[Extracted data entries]
========

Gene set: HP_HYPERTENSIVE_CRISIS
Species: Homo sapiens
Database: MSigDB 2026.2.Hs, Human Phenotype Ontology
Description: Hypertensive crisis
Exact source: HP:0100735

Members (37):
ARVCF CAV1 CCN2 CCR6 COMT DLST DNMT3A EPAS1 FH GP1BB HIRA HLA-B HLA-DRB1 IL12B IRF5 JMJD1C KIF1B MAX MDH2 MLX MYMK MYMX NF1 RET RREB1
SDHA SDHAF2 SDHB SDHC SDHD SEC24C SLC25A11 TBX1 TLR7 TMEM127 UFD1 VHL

========

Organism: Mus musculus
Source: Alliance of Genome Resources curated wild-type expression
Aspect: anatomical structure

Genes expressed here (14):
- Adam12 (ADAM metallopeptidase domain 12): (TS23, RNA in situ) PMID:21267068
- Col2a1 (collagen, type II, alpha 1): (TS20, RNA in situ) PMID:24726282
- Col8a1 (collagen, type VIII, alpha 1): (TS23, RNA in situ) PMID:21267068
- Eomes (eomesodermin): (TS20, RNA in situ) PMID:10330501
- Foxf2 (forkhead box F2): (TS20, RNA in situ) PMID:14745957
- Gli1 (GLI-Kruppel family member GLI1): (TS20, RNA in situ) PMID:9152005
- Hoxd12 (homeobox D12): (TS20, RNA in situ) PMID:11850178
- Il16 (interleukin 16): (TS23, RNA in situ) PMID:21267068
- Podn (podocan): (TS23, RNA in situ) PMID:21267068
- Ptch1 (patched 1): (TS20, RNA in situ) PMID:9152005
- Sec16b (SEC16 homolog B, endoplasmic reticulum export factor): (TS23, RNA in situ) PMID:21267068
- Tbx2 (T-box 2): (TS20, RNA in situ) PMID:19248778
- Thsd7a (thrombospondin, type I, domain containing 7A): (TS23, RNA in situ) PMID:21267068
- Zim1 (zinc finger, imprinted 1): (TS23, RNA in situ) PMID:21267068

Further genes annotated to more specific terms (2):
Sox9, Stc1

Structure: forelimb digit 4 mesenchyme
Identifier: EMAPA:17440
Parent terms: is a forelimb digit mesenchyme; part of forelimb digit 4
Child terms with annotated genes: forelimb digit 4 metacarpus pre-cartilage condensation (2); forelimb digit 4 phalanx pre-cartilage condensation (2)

========

### Assigned task:
From the entries above, extract only the lines running from the one containing "- Gli1 (GLI-Kruppel" through the one containing "Identifier: EMAPA:17440", inclusive.

### Result:
- Gli1 (GLI-Kruppel family member GLI1): (TS20, RNA in situ) PMID:9152005
- Hoxd12 (homeobox D12): (TS20, RNA in situ) PMID:11850178
- Il16 (interleukin 16): (TS23, RNA in situ) PMID:21267068
- Podn (podocan): (TS23, RNA in situ) PMID:21267068
- Ptch1 (patched 1): (TS20, RNA in situ) PMID:9152005
- Sec16b (SEC16 homolog B, endoplasmic reticulum export factor): (TS23, RNA in situ) PMID:21267068
- Tbx2 (T-box 2): (TS20, RNA in situ) PMID:19248778
- Thsd7a (thrombospondin, type I, domain containing 7A): (TS23, RNA in situ) PMID:21267068
- Zim1 (zinc finger, imprinted 1): (TS23, RNA in situ) PMID:21267068

Further genes annotated to more specific terms (2):
Sox9, Stc1

Structure: forelimb digit 4 mesenchyme
Identifier: EMAPA:17440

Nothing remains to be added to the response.